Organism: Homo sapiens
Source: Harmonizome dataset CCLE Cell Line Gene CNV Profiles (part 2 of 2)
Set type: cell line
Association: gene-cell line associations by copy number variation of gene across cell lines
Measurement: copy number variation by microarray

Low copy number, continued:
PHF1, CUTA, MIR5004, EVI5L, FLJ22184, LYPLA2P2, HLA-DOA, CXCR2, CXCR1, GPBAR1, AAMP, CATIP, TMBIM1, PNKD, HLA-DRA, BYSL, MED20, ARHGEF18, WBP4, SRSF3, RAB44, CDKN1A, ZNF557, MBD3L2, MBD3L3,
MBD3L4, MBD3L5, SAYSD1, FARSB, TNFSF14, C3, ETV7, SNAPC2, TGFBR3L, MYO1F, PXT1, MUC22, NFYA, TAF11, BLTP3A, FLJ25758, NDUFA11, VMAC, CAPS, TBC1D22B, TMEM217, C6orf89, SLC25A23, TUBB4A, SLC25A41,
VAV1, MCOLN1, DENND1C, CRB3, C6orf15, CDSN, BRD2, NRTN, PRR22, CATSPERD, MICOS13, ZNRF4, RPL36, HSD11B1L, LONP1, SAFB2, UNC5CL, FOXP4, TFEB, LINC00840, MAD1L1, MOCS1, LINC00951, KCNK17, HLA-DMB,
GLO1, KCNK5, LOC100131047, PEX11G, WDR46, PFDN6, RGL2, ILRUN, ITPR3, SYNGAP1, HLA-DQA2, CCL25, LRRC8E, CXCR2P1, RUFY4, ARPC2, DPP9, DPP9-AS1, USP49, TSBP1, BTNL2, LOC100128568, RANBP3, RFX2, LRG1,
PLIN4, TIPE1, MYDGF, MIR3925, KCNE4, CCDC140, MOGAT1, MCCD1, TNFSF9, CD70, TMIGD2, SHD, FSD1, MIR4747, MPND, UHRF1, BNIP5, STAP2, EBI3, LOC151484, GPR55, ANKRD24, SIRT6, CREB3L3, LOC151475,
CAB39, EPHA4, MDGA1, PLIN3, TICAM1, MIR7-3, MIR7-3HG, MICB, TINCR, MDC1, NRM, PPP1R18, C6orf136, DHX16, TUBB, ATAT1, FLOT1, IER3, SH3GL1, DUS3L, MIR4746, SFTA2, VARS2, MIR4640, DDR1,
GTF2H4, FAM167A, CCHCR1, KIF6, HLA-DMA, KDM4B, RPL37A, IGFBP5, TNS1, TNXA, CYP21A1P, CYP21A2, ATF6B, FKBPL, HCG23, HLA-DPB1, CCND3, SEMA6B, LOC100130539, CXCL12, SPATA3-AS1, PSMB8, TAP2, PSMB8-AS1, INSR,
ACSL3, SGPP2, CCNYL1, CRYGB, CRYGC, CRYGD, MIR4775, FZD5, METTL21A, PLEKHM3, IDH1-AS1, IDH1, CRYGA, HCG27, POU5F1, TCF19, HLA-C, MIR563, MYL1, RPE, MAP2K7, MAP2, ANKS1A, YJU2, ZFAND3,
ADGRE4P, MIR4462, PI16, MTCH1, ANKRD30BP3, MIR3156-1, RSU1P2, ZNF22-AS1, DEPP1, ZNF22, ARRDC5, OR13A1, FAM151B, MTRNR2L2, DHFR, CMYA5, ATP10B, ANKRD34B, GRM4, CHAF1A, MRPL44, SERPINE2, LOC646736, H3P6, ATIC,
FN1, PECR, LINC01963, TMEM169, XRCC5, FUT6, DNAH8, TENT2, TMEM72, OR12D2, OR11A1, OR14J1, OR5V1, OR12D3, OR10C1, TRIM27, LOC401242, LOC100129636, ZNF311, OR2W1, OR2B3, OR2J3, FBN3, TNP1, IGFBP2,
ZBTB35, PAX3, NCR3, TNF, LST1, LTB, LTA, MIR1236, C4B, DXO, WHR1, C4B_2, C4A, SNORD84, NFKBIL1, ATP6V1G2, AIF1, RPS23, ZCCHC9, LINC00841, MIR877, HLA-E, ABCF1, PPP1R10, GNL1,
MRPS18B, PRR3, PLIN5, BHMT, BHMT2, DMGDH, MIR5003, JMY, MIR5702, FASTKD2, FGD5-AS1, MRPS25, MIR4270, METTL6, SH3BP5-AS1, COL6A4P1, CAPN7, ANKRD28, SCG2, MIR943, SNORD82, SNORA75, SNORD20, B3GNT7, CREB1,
-=-=-=-=-
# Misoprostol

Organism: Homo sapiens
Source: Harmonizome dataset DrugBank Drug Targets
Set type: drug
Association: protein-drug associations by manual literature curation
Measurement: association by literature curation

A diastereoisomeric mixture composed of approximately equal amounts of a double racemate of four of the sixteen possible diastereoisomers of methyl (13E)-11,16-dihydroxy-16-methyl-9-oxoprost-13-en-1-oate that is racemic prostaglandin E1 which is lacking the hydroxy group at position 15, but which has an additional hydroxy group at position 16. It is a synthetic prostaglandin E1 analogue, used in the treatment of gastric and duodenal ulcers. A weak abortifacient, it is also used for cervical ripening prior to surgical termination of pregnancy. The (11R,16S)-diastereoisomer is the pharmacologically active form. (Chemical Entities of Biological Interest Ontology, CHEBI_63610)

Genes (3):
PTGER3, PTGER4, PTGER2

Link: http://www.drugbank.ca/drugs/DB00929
-=-=-=-=-
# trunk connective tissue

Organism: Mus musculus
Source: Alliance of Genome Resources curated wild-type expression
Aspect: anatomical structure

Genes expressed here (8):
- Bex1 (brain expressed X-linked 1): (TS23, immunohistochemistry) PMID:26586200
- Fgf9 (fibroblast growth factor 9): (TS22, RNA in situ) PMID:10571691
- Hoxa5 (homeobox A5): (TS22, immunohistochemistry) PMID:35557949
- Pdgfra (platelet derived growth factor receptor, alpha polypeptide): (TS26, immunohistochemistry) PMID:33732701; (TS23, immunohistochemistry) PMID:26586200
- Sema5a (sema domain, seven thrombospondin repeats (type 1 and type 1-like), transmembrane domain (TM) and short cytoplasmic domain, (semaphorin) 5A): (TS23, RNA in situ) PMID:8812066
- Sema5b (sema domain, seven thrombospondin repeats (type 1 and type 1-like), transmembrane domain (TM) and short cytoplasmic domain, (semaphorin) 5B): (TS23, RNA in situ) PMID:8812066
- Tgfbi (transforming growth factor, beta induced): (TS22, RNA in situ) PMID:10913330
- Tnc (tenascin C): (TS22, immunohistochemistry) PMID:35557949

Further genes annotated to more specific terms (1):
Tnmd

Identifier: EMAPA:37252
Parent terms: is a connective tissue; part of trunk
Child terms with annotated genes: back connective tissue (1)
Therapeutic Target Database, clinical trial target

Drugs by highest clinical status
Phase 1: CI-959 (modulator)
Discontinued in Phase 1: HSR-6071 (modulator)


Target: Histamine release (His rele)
-=-=-=-=-
Write down again, exactly as given, only the lines above that fall from the line with "PTGER3, PTGER4, PTGER2" to the line with "Link: http://www.drugbank.ca/drugs/DB00929", inclusive.

_Written reply_:
PTGER3, PTGER4, PTGER2

Link: http://www.drugbank.ca/drugs/DB00929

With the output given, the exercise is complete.